Question

1. Write down the co-ordinates of the point P that divides the line joining A(−4, 1) and B(17, 10) in the ratio 1 : 2.
2. Calculate the distance OP, where O is the origin.
3. In what ratio does the y-axis divide the line AB?

Answer 1

i. Co-ordinates of point P are

`((1 xx 17 + 2 xx (-4))/(1 + 2),(1 xx 10 + 2 xx 1)/(1 + 2))`

= `((17 - 8)/3, (10 + 2)/3)`

= `(9/3, 12/3)`

= (3, 4)

ii. `OP = sqrt((0 - 3)^2 + (0 - 4)^2)`

`OP = sqrt(9 + 16)`

`OP = sqrt(25)`

OP = 5 units

iii.
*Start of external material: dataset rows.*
Reference model reut: D-alanine metabolism
Organism: Cupriavidus necator H16
2 reactions and 2 genes.

1. D-alanine transaminase (DATA4), EC 2.6.1.21
   D-Alanine + 2-Oxoglutarate <-> Pyruvate + D-Glutamate  (cytosol)
   Genes: H16_A2521

2. D-alanine-D-alanine ligase (ALAALAL), EC 6.3.2.4
   ATP + 2 D-Alanine <-> D-Alanyl-D-alanine + H+ + Phosphate + ADP  (cytosol)
   Genes: H16_A3271

Genes: H16_A2521, H16_A3271
33. 6-methyl-3-hydroxy-octanoyl-ACP hydro-lyase (3HAD6M8), EC 4.2.1.59
   6-methyl-3-hydroxy-octanoyl-ACP -> 6-methyl-trans-oct-2-enoyl-ACP + H2O  (cytosol)

34. 6-methyl-trans-oct-2-enoyl-ACPNAD+ oxidoreductase (A-specific) (EAR6M8x), EC 1.3.1.9
   6-methyl-trans-oct-2-enoyl-ACP + H+ + NADH -> 6-methyl-octanoyl-ACP + NAD+  (cytosol)
   Genes: HMPREF1626_RS00205

35. 6-methyl-octanoyl-ACPmalonyl-[acyl-carrier-protein] C-acyltransferase (decarboxylating) (3OAS6M8), EC 2.3.1.41
   6-methyl-octanoyl-ACP + H+ + Malonyl-[acyl-carrier protein] -> 8-methyl-3-oxo-decanoyl-ACP + acyl carrier protein + CO2  (cytosol)
   Genes: unknown gene and HMPREF1626_RS05910

36. 8-methyl-3-oxo-decanoyl-ACPNADP+ oxidoreductase (3OAR8M10), EC 1.1.1.100
   8-methyl-3-oxo-decanoyl-ACP + H+ + NADPH <-> 8-methyl-3-hydroxy-decanoyl-ACP + NADP+  (cytosol)
   Genes: HMPREF1626_RS01985 or HMPREF1626_RS00210

37. 8-methyl-3-hydroxy-decanoyl-ACP hydro-lyase (3HAD8M10), EC 4.2.1.59
   8-methyl-3-hydroxy-decanoyl-ACP -> 8-methyl-trans-dec-2-enoyl-ACP + H2O  (cytosol)

38. 8-methyl-trans-dec-2-enoyl-ACPNAD+ oxidoreductase (A-specific) (EAR8M10x), EC 1.3.1.9
   8-methyl-trans-dec-2-enoyl-ACP + H+ + NADH -> 8-methyl-decanoyl-ACP + NAD+  (cytosol)
   Genes: HMPREF1626_RS00205

39. 8-methyl-decanoyl-ACPmalonyl-[acyl-carrier-protein] C-acyltransferase (decarboxylating) (3OAS8M10), EC 2.3.1.41
   8-methyl-decanoyl-ACP + H+ + Malonyl-[acyl-carrier protein] -> 10-methyl-3-oxo-dodecanoyl-ACP + acyl carrier protein + CO2  (cytosol)
   Genes: unknown gene and HMPREF1626_RS05910

40. 10-methyl-3-oxo-dodecanoyl-ACPNADP+ oxidoreductase (3OAR10M12), EC 1.1.1.100
   10-methyl-3-oxo-dodecanoyl-ACP + H+ + NADPH <-> 10-methyl-3-hydroxy-dodecanoyl-ACP + NADP+  (cytosol)
   Genes: HMPREF1626_RS00210 or HMPREF1626_RS01985

41. 10-methyl-3-hydroxy-dodecanoyl-ACP hydro-lyase (3HAD10M12), EC 4.2.1.59
   10-methyl-3-hydroxy-dodecanoyl-ACP -> 10-methyl-trans-dodec-2-enoyl-ACP + H2O  (cytosol)

42. 10-methyl-trans-dodec-2-enoyl-ACPNAD+ oxidoreductase (A-specific) (EAR10M12x), EC 1.3.1.9
   10-methyl-trans-dodec-2-enoyl-ACP + H+ + NADH -> 10-methyl-dodecanoyl-ACP + NAD+  (cytosol)
   Genes: HMPREF1626_RS00205

43. 10-methyl-dodecanoyl-ACPmalonyl-[acyl-carrier-protein] C-acyltransferase (decarboxylating) (3OAS10M12), EC 2.3.1.41
   10-methyl-dodecanoyl-ACP + H+ + Malonyl-[acyl-carrier protein] -> 12-methyl-3-oxo-tetra-decanoyl-ACP + acyl carrier protein + CO2  (cytosol)
   Genes: HMPREF1626_RS05910 and unknown gene

44. 12-methyl-3-oxo-tetra-decanoyl-ACPNADP+ oxidoreductase (3OAR12M14), EC 1.1.1.100
   12-methyl-3-oxo-tetra-decanoyl-ACP + H+ + NADPH <-> 12-methyl-3-hydroxy-tetra-decanoyl-ACP + NADP+  (cytosol)
   Genes: HMPREF1626_RS01985 or HMPREF1626_RS00210

45. 12-methyl-3-hydroxy-tetra-decanoyl-ACP hydro-lyase (3HAD12M14), EC 4.2.1.59
   12-methyl-3-hydroxy-tetra-decanoyl-ACP -> 12-methyl-trans-tetra-dec-2-enoyl-ACP + H2O  (cytosol)

46. 12-methyl-trans-tetra-dec-2-enoyl-ACPNAD+ oxidoreductase (A-specific) (EAR12M14x), EC 1.3.1.9
   12-methyl-trans-tetra-dec-2-enoyl-ACP + H+ + NADH -> 12-methyl-tetra-decanoyl-ACP + NAD+  (cytosol)
   Genes: HMPREF1626_RS00205

47. 12-methyl-tetra-decanoyl-ACPmalonyl-[acyl-carrier-protein] C-acyltransferase (decarboxylating) (3OAS12M14), EC 2.3.1.41
   12-methyl-tetra-decanoyl-ACP + H+ + Malonyl-[acyl-carrier protein] -> 14-methyl-3-oxo-hexa-decanoyl-ACP + acyl carrier protein + CO2  (cytosol)
   Genes: unknown gene and HMPREF1626_RS05910

48. 14-methyl-3-oxo-hexa-decanoyl-ACPNADP+ oxidoreductase (3OAR14M16), EC 1.1.1.100
   14-methyl-3-oxo-hexa-decanoyl-ACP + H+ + NADPH <-> 14-methyl-3-hydroxy-hexa-decanoyl-ACP + NADP+  (cytosol)
   Genes: HMPREF1626_RS01985 or HMPREF1626_RS00210
Modules complete in this genome:
  Lysine biosynthesis, DAP aminotransferase pathway, aspartate => lysine (M00527)
  Valine/isoleucine biosynthesis, pyruvate => valine / 2-oxobutanoate => isoleucine (M00019)
  Cysteine biosynthesis, serine => cysteine (M00021)
  Shikimate pathway, phosphoenolpyruvate + erythrose-4P => chorismate (M00022)
  Tryptophan biosynthesis, chorismate => tryptophan (M00023)
  Riboflavin biosynthesis, plants and bacteria, GTP => riboflavin/FMN/FAD (M00125)
  Tetrahydrofolate biosynthesis, GTP => THF (M00126)
  C10-C20 isoprenoid biosynthesis, bacteria (M00364)
  Histidine biosynthesis, PRPP => histidine (M00026)
  Ornithine biosynthesis, glutamate => ornithine (M00028)
  De novo purine biosynthesis, PRPP + glutamine => IMP (M00048)
  Adenine ribonucleotide biosynthesis, IMP => ADP,ATP (M00049)
  Guanine ribonucleotide biosynthesis, IMP => GDP,GTP (M00050)
  Pyrimidine ribonucleotide biosynthesis, UMP => UDP/UTP,CDP/CTP (M00052)
  Deoxyribonucleotide biosynthesis, ADP/GDP/CDP/UDP => dATP/dGTP/dCTP/dUTP (M00053)
  Methionine salvage pathway (M00034)
  beta-Oxidation, acyl-CoA synthesis (M00086)
  Polyamine biosynthesis, arginine => agmatine => putrescine => spermidine (M00133)
  GABA biosynthesis, eukaryotes, putrescine => GABA (M00135)
  C1-unit interconversion, prokaryotes (M00140)
  Histidine degradation, histidine => N-formiminoglutamate => glutamate (M00045)
  Citrate cycle, first carbon oxidation, oxaloacetate => 2-oxoglutarate (M00010)
  Citrate cycle, second carbon oxidation, 2-oxoglutarate => oxaloacetate (M00011)
  Glyoxylate cycle (M00012)
  Glycolysis, core module involving three-carbon compounds (M00002)
  Gluconeogenesis, oxaloacetate => fructose-6P (M00003)
  Pentose phosphate pathway (Pentose phosphate cycle) (M00004)
  PRPP biosynthesis, ribose-5P => PRPP (M00005)
  Pentose phosphate pathway, oxidative phase, glucose-6P => ribulose-5P (M00006)
  Glycolysis (Embden-Meyerhof pathway), glucose => pyruvate (M00001)
  NAD biosynthesis, aspartate => quinolinate => NAD (M00115)
  Menaquinone biosynthesis, chorismate (+ polyprenyl-PP) => menaquinol (M00116)
  Pantothenate biosynthesis, valine/L-aspartate => pantothenate (M00119)
  Lysine biosynthesis, acetyl-DAP pathway, aspartate => lysine (M00525)
  Pentose phosphate pathway, non-oxidative phase, fructose-6P => ribose-5P (M00007)
  Citrate cycle (TCA cycle, Krebs cycle) (M00009)
  Proline biosynthesis, glutamate => proline (M00015)
  Methionine biosynthesis, aspartate => homoserine => methionine (M00017)
  Threonine biosynthesis, aspartate => homoserine => threonine (M00018)
  Coenzyme A biosynthesis, pantothenate => CoA (M00120)
  Biotin biosynthesis, pimeloyl-ACP/CoA => biotin (M00123)
  C5 isoprenoid biosynthesis, non-mevalonate pathway (M00096)
  Cytochrome bc1 complex respiratory unit (M00151)
  Cytochrome c oxidase, prokaryotes (M00155)
  UDP-Glc biosynthesis, Glc => UDP-Glc (M00549)
  Glycine cleavage system (M00621)
  Cytochrome aa3-600 menaquinol oxidase (M00416)
  Isoleucine biosynthesis, threonine => 2-oxobutanoate => isoleucine (M00570)
  Pimeloyl-ACP biosynthesis, BioC-BioH pathway, malonyl-ACP => pimeloyl-ACP (M00572)
  F-type ATPase, prokaryotes and chloroplasts (M00157)
  Phosphate acetyltransferase-acetate kinase pathway, acetyl-CoA => acetate (M00579)
  Leucine biosynthesis, 2-oxoisovalerate => 2-oxoisocaproate (M00432)
  Fatty acid biosynthesis, initiation (M00082)
  Fatty acid biosynthesis, elongation (M00083)
  Pyruvate oxidation, pyruvate => acetyl-CoA (M00307)
  Cysteine biosynthesis, methionine => cysteine (M00609)
  Phosphatidylethanolamine (PE) biosynthesis, PA => PS => PE (M00093)
  Arginine biosynthesis, ornithine => arginine (M00844)
  Siroheme biosynthesis, glutamyl-tRNA => siroheme (M00846)
  dTDP-L-Rha biosynthesis, Glc-1P => dTDP-L-Rha (M00793)
  Glycogen biosynthesis, glucose-1P => glycogen/starch (M00854)
  Lipoic acid biosynthesis, animals and bacteria, octanoyl-ACP => dihydrolipoyl-H => dihydrolipoyl-E2 (M00883)
  Molybdenum cofactor biosynthesis, GTP => molybdenum cofactor (M00880)
  Pyrimidine deoxyribonucleotide biosynthesis, UDP => dTTP (M00938)
  Proline degradation, proline => glutamate (M00970)
  Proline metabolism (M00972)
  Heme biosynthesis, bacteria, glutamyl-tRNA => coproporphyrin III => heme (M00926)
  UDP-GlcNAc biosynthesis, prokaryotes, Fru-6P => UDP-GlcNAc (M00909)
  Pyridoxal phosphate biosynthesis, R5P + glyceraldehyde-3P + glutamine => pyridoxal-P (M00916)
  Thiamine salvage pathway, HMP/HET => TMP (M00899)
  UDP-MurNAc biosynthesis, Fru-6P => UDP-MurNAc (M00995)
  PreQ1 biosynthesis, GTP => 7-Aminomethyl-7-deazaguanine (M00988)
  UDP-QuiNAc biosynthesis, UDP-GlcNAc => UDP-QuiNAc (M01009)
  Petrobactin biosynthesis, spermidine => petrobactin (M01060)
  Methylcitrate cycle (M00982)
  UDP-XylNAc biosynthesis, UDP-GlcNAc => UDP-XylNAc (M01005)
Further reactions:
- Adenine <=> AMP. AMP + Diphosphate <=> Adenine + 5-Phospho-alpha-D-ribose 1-diphosphate (R00190, EC 2.4.2.7). Catalysed by adenine phosphoribosyltransferase: HEP84_12530.
- Adenine => Hypoxanthine. Adenine + H2O <=> Hypoxanthine + Ammonia (R01244, EC 3.5.4.2). Catalysed by adenine deaminase: HEP84_19195.
- Hypoxanthine => IMP. IMP + Diphosphate <=> Hypoxanthine + 5-Phospho-alpha-D-ribose 1-diphosphate (R01132, EC 2.4.2.8). Catalysed by hypoxanthine phosphoribosyltransferase: hpt (HEP84_28920).
- GMP => IMP. IMP + Ammonia + NADP+ <=> GMP + NADPH + H+ (R01134, EC 1.7.1.7). Catalysed by GMP reductase: HEP84_12270.
- dGTP => Deoxyguanosine. dGTP + H2O <=> Deoxyguanosine + Triphosphate (R01856, EC 3.1.5.1). Catalysed by dGTPase: HEP84_18675.
- dGMP => Deoxyguanosine. dGMP + H2O <=> Deoxyguanosine + Orthophosphate (R01968, EC 3.1.3.5). Catalysed by 5'-nucleotidase: HEP84_24875; 5'-nucleotidase: HEP84_20985.
- Deoxyguanosine <=> Guanine. Deoxyguanosine + Orthophosphate <=> Guanine + 2-Deoxy-D-ribose 1-phosphate (R01969, EC 2.4.2.1). Catalysed by purine-nucleoside phosphorylase: HEP84_31895.
- Guanine => GMP. GMP + Diphosphate <=> Guanine + 5-Phospho-alpha-D-ribose 1-diphosphate (R01229, EC 2.4.2.8). Catalysed by hypoxanthine phosphoribosyltransferase: hpt.
- dGMP <=> dGDP. ATP + dGMP <=> ADP + dGDP (R02090, EC 2.7.4.8). Catalysed by guanylate kinase: gmk.
- Cytosine => Uracil. Cytosine + H2O <=> Uracil + Ammonia (R00974, EC 3.5.4.1). Catalysed by cytosine/creatinine deaminase: HEP84_07595, HEP84_30245; cytosine/creatinine deaminase: HEP84_29715.
- Uracil => UMP. UMP + Diphosphate <=> Uracil + 5-Phospho-alpha-D-ribose 1-diphosphate (R00966, EC 2.4.2.9). Catalysed by uracil phosphoribosyltransferase: upp (HEP84_25480); pyrimidine operon attenuation protein / uracil phosphoribosyltransferase: pyrR (HEP84_12390).
- UMP => Uridine. UMP + H2O <=> Uridine + Orthophosphate (R00963, EC 3.1.3.5). Catalysed by 5'-nucleotidase: HEP84_24875; 5'-nucleotidase: HEP84_20985.
- Uridine => UMP. ATP + Uridine <=> ADP + UMP (R00964, EC 2.7.1.48). Catalysed by uridine kinase: HEP84_00045, HEP84_53680.
- Uridine => UMP. GTP + Uridine <=> GDP + UMP (R00968, EC 2.7.1.48). Catalysed by uridine kinase: HEP84_00045, HEP84_53680.
- Uridine => Uracil. Uridine + H2O <=> Uracil + D-Ribose (R01080, EC 3.2.2.3). Catalysed by inosine/uridine nucleosidase: HEP84_20100.
- Uridine <=> Uracil. Uridine + Orthophosphate <=> Uracil + alpha-D-Ribose 1-phosphate (R01876, EC 2.4.2.3). Catalysed by uridine phosphorylase: HEP84_13635.
- CMP => Cytidine. CMP + H2O <=> Cytidine + Orthophosphate (R00511, EC 3.1.3.5). Catalysed by 5'-nucleotidase: HEP84_24875; 5'-nucleotidase: HEP84_20985.
- Cytidine => CMP. ATP + Cytidine <=> ADP + CMP (R00513, EC 2.7.1.213, 2.7.1.48). Catalysed by uridine kinase: HEP84_00045, HEP84_53680; nucleoside kinase: HEP84_35745.
- CMP <=> CDP. ATP + CMP <=> ADP + CDP (R00512, EC 2.7.4.25). Catalysed by CMP/dCMP kinase: cmk (HEP84_14305).
- Cytidine => CMP. GTP + Cytidine <=> GDP + CMP (R00517, EC 2.7.1.48). Catalysed by uridine kinase: HEP84_00045, HEP84_53680.
- Cytidine => Uridine. Cytidine + H2O <=> Uridine + Ammonia (R01878, EC 3.5.4.5). Catalysed by cytidine deaminase: HEP84_31765.
- dUMP => dUDP. ATP + dUMP <=> ADP + dUDP (R02098, EC 2.7.4.9). Catalysed by dTMP kinase: tmk.
- dUMP => Deoxyuridine. dUMP + H2O <=> Deoxyuridine + Orthophosphate (R02102, EC 3.1.3.5). Catalysed by 5'-nucleotidase: HEP84_24875; 5'-nucleotidase: HEP84_20985.
- Deoxyuridine => dUMP. ATP + Deoxyuridine <=> ADP + dUMP (R02099, EC 2.7.1.21). Catalysed by thymidine kinase: HEP84_37450.
- dCMP => Deoxycytidine. dCMP + H2O <=> Deoxycytidine + Orthophosphate (R01664, EC 3.1.3.5). Catalysed by 5'-nucleotidase: HEP84_24875; 5'-nucleotidase: HEP84_20985.
- dCMP <=> dCDP. ATP + dCMP <=> ADP + dCDP (R01665, EC 2.7.4.25). Catalysed by CMP/dCMP kinase: cmk.
- Deoxycytidine => Deoxyuridine. Deoxycytidine + H2O <=> Deoxyuridine + Ammonia (R02485, EC 3.5.4.5). Catalysed by cytidine deaminase: HEP84_31765.
- dCTP => dUTP. dCTP + H2O <=> dUTP + Ammonia (R02325, EC 3.5.4.13). Catalysed by dCTP deaminase: dcd (HEP84_27875), dcd (HEP84_54840), HEP84_54845.
- dTMP => Thymidine. dTMP + H2O <=> Thymidine + Orthophosphate (R01569, EC 3.1.3.5). Catalysed by 5'-nucleotidase: HEP84_24875; 5'-nucleotidase: HEP84_20985.
- Thymidine => dTMP. ATP + Thymidine <=> ADP + dTMP (R01567, EC 2.7.1.21). Catalysed by thymidine kinase: HEP84_37450.
- Thymidine <=> Thymine. Thymidine + Orthophosphate <=> Thymine + 2-Deoxy-D-ribose 1-phosphate (R01570, EC 2.4.2.4). Catalysed by thymidine phosphorylase: HEP84_31770.
- dTTP => dTMP. dTTP + H2O <=> dTMP + Diphosphate (R11323, EC 3.6.1.-). Catalysed by nucleoside triphosphate pyrophosphatase: HEP84_31930.
- Inosine <=> IMP. ATP + Inosine <=> ADP + IMP (R01131, EC 2.7.1.73). Catalysed by nucleoside kinase: HEP84_35745.
- Inosine => Hypoxanthine. Inosine + H2O <=> Hypoxanthine + D-Ribose (R01770, EC 3.2.2.2). Catalysed by inosine/uridine nucleosidase: HEP84_20100.
- Adenosine <=> AMP. ATP + Adenosine <=> ADP + AMP (R00185, EC 2.7.1.20). Catalysed by adenosine kinase: HEP84_16755.
- Adenosine <=> Adenine. Adenosine + Orthophosphate <=> Adenine + alpha-D-Ribose 1-phosphate (R01561, EC 2.4.2.1). Catalysed by purine-nucleoside phosphorylase: HEP84_31895; purine-nucleoside/S-methyl-5'-thioadenosine phosphorylase / adenosine deaminase: pgeF.
- Xanthine => Xanthosine 5'-phosphate. Xanthosine 5'-phosphate + Diphosphate <=> Xanthine + 5-Phospho-alpha-D-ribose 1-diphosphate (R02142, EC 2.4.2.8). Catalysed by hypoxanthine phosphoribosyltransferase: hpt.
- Xanthosine 5'-phosphate => Xanthosine. Xanthosine 5'-phosphate + H2O <=> Xanthosine + Orthophosphate (R02719, EC 3.1.3.5). Catalysed by 5'-nucleotidase: HEP84_24875; 5'-nucleotidase: HEP84_20985.
- Xanthosine <=> Xanthine. Xanthosine + Orthophosphate <=> Xanthine + alpha-D-Ribose 1-phosphate (R02297, EC 2.4.2.1). Catalysed by purine-nucleoside phosphorylase: HEP84_31895.
- ATP => ADP. ATP + H2O <=> ADP + Orthophosphate (R00086, EC 3.6.1.15). Catalysed by nucleoside-triphosphatase: HEP84_01070.
- UTP => UMP. UTP + H2O <=> UMP + Diphosphate (R00662, EC 3.6.1.-). Catalysed by nucleoside triphosphate pyrophosphatase: HEP84_31930.
- CTP => CMP. CTP + H2O <=> CMP + Diphosphate (R00515, EC 3.6.1.-). Catalysed by nucleoside triphosphate pyrophosphatase: HEP84_31930.
- Guanosine <=> GMP. ATP + Guanosine <=> ADP + GMP (R01228, EC 2.7.1.73). Catalysed by nucleoside kinase: HEP84_35745.
- XTP => Xanthosine 5'-phosphate. XTP + H2O <=> Xanthosine 5'-phosphate + Diphosphate (R02720, EC 3.6.1.66). Catalysed by XTP/dITP diphosphohydrolase: rdgB (HEP84_21240).
- dIDP <=> dITP. ATP + dIDP <=> ADP + dITP (R03530, EC 2.7.4.6). Catalysed by nucleoside-diphosphate kinase: ndk.
- dITP => 2'-Deoxyinosine 5'-phosphate. dITP + H2O <=> 2'-Deoxyinosine 5'-phosphate + Diphosphate (R03531, EC 3.6.1.66). Catalysed by XTP/dITP diphosphohydrolase: rdgB.
- 2'-Deoxyinosine 5'-phosphate => Deoxyinosine. 2'-Deoxyinosine 5'-phosphate + H2O <=> Deoxyinosine + Orthophosphate (R12958, EC 3.1.3.5). Catalysed by 5'-nucleotidase: HEP84_24875; 5'-nucleotidase: HEP84_20985.
- Deoxyinosine <=> Hypoxanthine. Deoxyinosine + Orthophosphate <=> Hypoxanthine + 2-Deoxy-D-ribose 1-phosphate (R02748, EC 2.4.2.1). Catalysed by purine-nucleoside phosphorylase: HEP84_31895.
- IDP <=> ITP. ATP + IDP <=> ADP + ITP (R00722, EC 2.7.4.6). Catalysed by nucleoside-diphosphate kinase: ndk.
- dAMP <=> dADP. ATP + dAMP <=> ADP + dADP (R01547, EC 2.7.4.3). Catalysed by adenylate kinase: HEP84_30615.
- dAMP => Deoxyadenosine. dAMP + H2O <=> Deoxyadenosine + Orthophosphate (R02088, EC 3.1.3.5). Catalysed by 5'-nucleotidase: HEP84_24875; 5'-nucleotidase: HEP84_20985.
- Deoxyadenosine => Deoxyinosine. Deoxyadenosine + H2O <=> Deoxyinosine + Ammonia (R02556, EC 3.5.4.4). Catalysed by adenosine deaminase: HEP84_06970, HEP84_30305, HEP84_31815.
- Deoxyadenosine <=> Adenine. Deoxyadenosine + Orthophosphate <=> Adenine + 2-Deoxy-D-ribose 1-phosphate (R02557, EC 2.4.2.1). Catalysed by purine-nucleoside phosphorylase: HEP84_31895.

Let AB be divided by the point P(0, y) lying on y-axis in the ratio k : 1

∴ `(0, y) = ((k xx 17 + 1 xx (-4))/(k + 1),(k xx 10 + 1 xx 1)/(k + 1))`

`=> (0, y) = ((17k - 4)/(k + 1),(10k + 1)/(k + 1))`

`=> 0 = (17k - 4)/(k + 1)`

`=> 17k - 4 = 0`

`=> k = 4/17`

Thus, the ratio in which the y-axis divide the line AB is 4 : 17.